- Your goal -
The string "Column" appears in some lines of the data. Report how many, with no other words.

- Data shown -
Column: mmc5.xlsx-T1T17_Subpop_4-Gene_ID
Genes (377): SUB1, GTF3C6, IGFLR1, PDCD4, PGLS, SPOCK2, MLEC, GPR18, ATP5F1A, SQSTM1, LAT, ENTPD1, MYCBP, SPCS3, RAP1A, NIBAN1, RAB22A, SDF4, SRP54, NAB1, SEC61G, KPNA1, CYTH1, CCNL1, TARDBP, TOB1, TMED3, ANKRD11, JPT1, MGAT5, SRPRA, DNAJA1, PLPP5, EIF5A, PMEPA1, ABRACL, CACYBP, ZNF267, RAPGEF6, TMEM43, SLC6A6, HSPB1, GIT2, SDHB, CCNY, GLRX3, CXCR6, GPR65, NDUFS6, RBBP7, SERPINB9, ARRDC3, DAPK2, ZNF706, RGS16, ARHGAP9, KLF10, FOSB, PARP1, POLE4, PFKFB3, PSMB4, SMARCE1, NR4A1, ZNHIT1, SORL1, TXNDC15, CARD19, TFAM, KDELR2, IL2RA, PIK3AP1, EPRS1, CCDC186, SLC20A1, MRPS18B, POLR2A, PCGF5, BHLHE40, SENP7, HNRNPD, IL18RAP, SSU72, BCAP29, TENT5C, ATP5MC1, ADIPOR1, BAG3, IKZF1, PTRHD1, CALU, IER5, CD4, TPM3, RBM25, NDUFB6, TAGLN2, CD2, CLEC2B, CCDC117, TM9SF3, RHOA, ADAM19, YIPF5, YWHAQ, NUTF2, NSMCE1, LATS1, SRI, TOMM7, PSMC1, TAGAP, PDGFA, TMEM167B, AK2, ITGB1, DERL1, RPS6KA1, SRSF11, F2R, RASSF5, IL2RG, UBE2L6, CERK, EMC6, ELL2, MTDH, KLRD1, OST4, PSMA5, RANBP1, ARF6, TFRC, GALM, CD8B, RPL27A, PKM, NAA20, TSPYL2, DOK2, TPI1, TMEM50A, PLEKHJ1, NEDD4, TNIP2, PRKCQ, LY6E, RORA, CHORDC1, EIF4A2, CXCR4, CAPG, FAM53B, CLK1, HSP90B1, IFNGR1, DUSP1, TOX4, FBXL5, PSMD7, CLEC2D, SNRPG, GPR171, ZNF281, TNFRSF25, PSMA7, MRPL41, NDUFA6, DNAJA4, HK1, ETS1, SATB1, DNAJC15, RABGAP1L, CNBP, CDC50A, MED13, ACTR2, NKRF, TNFRSF1B, DMAC1, FURIN, RAB5C, MTHFD2, HDAC1, CD47, UQCC5, ATP5MC3, ST6GAL1, RGS3, TBCA, CGAS, PMAIP1, API5, WAS, IFRD1, EPS15, IL4R, HSPA13, PDCD6, WAPL, OSTM1, PSMD1, PTPN1, ROMO1, CCR6, CTLA4, MRPL34, RGCC, DNAJB4, CD3D, SRSF5, PPP1R2, LYAR, CLNS1A, NRAS, UBE2J1, RER1, BIRC3, CALR, TAF9, RAB35, JAML, ZBTB1, HECTD1, GMFG, ERH, ZFAND2A, CIB1, VDAC3, IRF2BP2, TRAF1, LDLRAD4, CCDC47, ARF5, RAB8B, ST8SIA4, AHSA1, TCP1, XYLT1, TMEM9B, ARPC1B, RABAC1, ADA, SLC25A3, PRF1, PTPN6, GLA, CPD, IFI27L2, DEDD2, TMOD3, NDUFB2, RBL2, ATF1, RNF5, DNAJB1, CSF1, CD69, LTB, MRPL20, CCL5, ANXA2, HSPD1, PSMD13, CD28, ZC3H13, NDUFB7, MRPS12, CD38, DUSP23, GLUL, EED, FBXO7, TOMM22, PSMD14, USP33, FKBP4, MYH9, PFDN6, NHP2, SFMBT2, NUDC, MYLIP, ANKFY1, MRPS16, DUSP4, MRPS18C, TSLIG1, TRIP12, CALM3, VRK1, RAB5A, RNF7, CCL20, YWHAB, RGS2, COTL1, DBI, MOB1A, CCR5, SLC38A2, CCDC167, DNAJB6, SAMSN1, RPS15A, CSGALNACT2, HEG1, COPS8, EIF6, SLA, CORO1A, CD3G, CTDSPL2, AP2S1, MTRF1L, GOLGA7, SLC35E1, GIMAP1, BCL2L11, DUSP16, PPP2R1A, RBX1, IRF3, TMEM59, SERBP1, LSP1, CCT4, SASH3, PDE4D, CAP1, TGFB1, ZNF331, SRP9, TNFRSF18, HDLBP, UBXN4, DDIT4, LCP1, PIK3CD, NDUFS4, CORO1B, PSMG2, MRPL18, HADHA, HNRNPK, TMED2, BTG2, SH2D2A, DUSP5, PBRM1, EID1, PFN1, ARPC5, HNRNPUL1, NFATC2, NCF4, CANX, SCAMP2, PDIA6, CKS2, HSPH1, CHRAC1, DENR, NDUFAB1, ZNF292, ARL3, PSMB6, ZBED2, HOPX, OTULIN, KLRB1, MRPL57, GZMM, EMB, SPCS1, HSPA5

Column: mmc5.xlsx-Mac_subcluster_1-Gene-ID
Genes (264): CSF1R, PYCARD, ACTG1, EIF3H, CREM, ALOX5AP, JMJD1C, RGCC, DDX17, TLR4, SH3BGRL, VEGFA, MCEMP1, RILPL2, ARPC2, MT-ND2, PLAAT4, ERO1A, CALHM6, DDX3X, PDIA3, VMO1, RPS27A, PDE4B, CST3, CFP, EIF1, PTPRC, PSAP, NAMPT, PSME2, CD74, RPS27, FOSB, RPL35A, INSIG1, VCAN, S100A4, CD83, RPL41, SRRM2, TNFRSF1B, HBB, CANX, PNRC1, AKAP13, GRB2, LAP3, CD53, FCN1, CD14, MAN2B1, FN1, MNDA, CD86, GNG10, RHOA, IL13RA1, EIF5A, KLF4, LITAF, CTSA, FCER1G, BZW1, ARHGDIB, LYZ, FYB1, RNF213, RPSA, SIGLEC11, PRCP, GAPDH, GPR183, PPP1R15A, HSPA5, WSB1, TAGLN2, APOL2, CAMP, CLEC7A, RPL37, HIF1A, DNAJA1, OAZ1, ANXA5, CTSS, RGS2, MT-CO3, CDKN1A, ARL5B, LTA4H, RPL38, CXCL11, ACTR2, LYN, ANXA1, ITGB2, APOBEC3A, CPA3, TNFSF13B, EMILIN2, AIM2, IER3, SLC25A6, RPS12, ATP13A3, SERPINB10, IRF1, SRSF5, PECAM1, CPVL, CD164, ACTB, GADD45B, TGFBI, RPS15A, RPA3, IL1RN, BRD2, H3-3B, NR4A2, PABPC1, IFIT2, CCNL1, LAMP1, SKAP2, FCGR2B, LMNA, PSMB9, EEF2, APOBEC3B, SRGN, HSP90B1, RPL26, ARPC3, GRN, SH3BGRL3, FGL2, PLEK, PTGS2, RNASE6, FOS, PPT1, LCP1, STAT1, CXCL10, CAPG, EZR, HNRNPA2B1, OSM, SERPINA1, RNASEK, S100A11, ENO1, TYROBP, RPS20, UBE2D3, CARD16, MRC1, TPM3, GPCPD1, ADGRE5, MBNL1, RPS29, ATF4, MT-CYB, TMBIM6, CFD, NR4A3, MX1, SERPINB1, SFPQ, ELF1, S100A8, PLAC8, MSN, AIF1, JUNB, HERPUD1, TUBA1B, BTG2, ARPC4, YWHAZ, IDO1, ATP6V0C, RPL39, RNF149, RETN, PAK2, TLN1, EREG, NFKBIA, NLRP3, CORO1A, GZMB, S100A9, COTL1, PLBD1, RAC1, IL1B, GABARAP, CXCL9, HNRNPK, MT-ND4, PTBP3, HNRNPU, GLUL, BCL2A1, TKT, TSPO, MTHFD2, GNAI2, FGR, RPS23, GDI2, AREG, C5AR1, MT-CO2, PRRC2C, MT-ND1, ATF3, SARAF, SERP1, CFL1, BAZ1A, DUSP1, CALR, SMARCA5, PPA1, ELL2, IQGAP1, THBS1, MOB1A, PSMB8, CD44, AHNAK, PLXDC2, ITGA4, EIF3K, BTG1, YWHAB, JCHAIN, ACTR3, ATG3, GPR65, SRI, UBC, ARPC1B, CAP1, ZFP36, GLIPR2, CMTM6, HBEGF, SLC2A3, MPEG1, PLAUR, ALDH2, WARS1, TIMP1, SLC25A3, PRR13, G0S2, IFI30, OLR1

- Reply -
2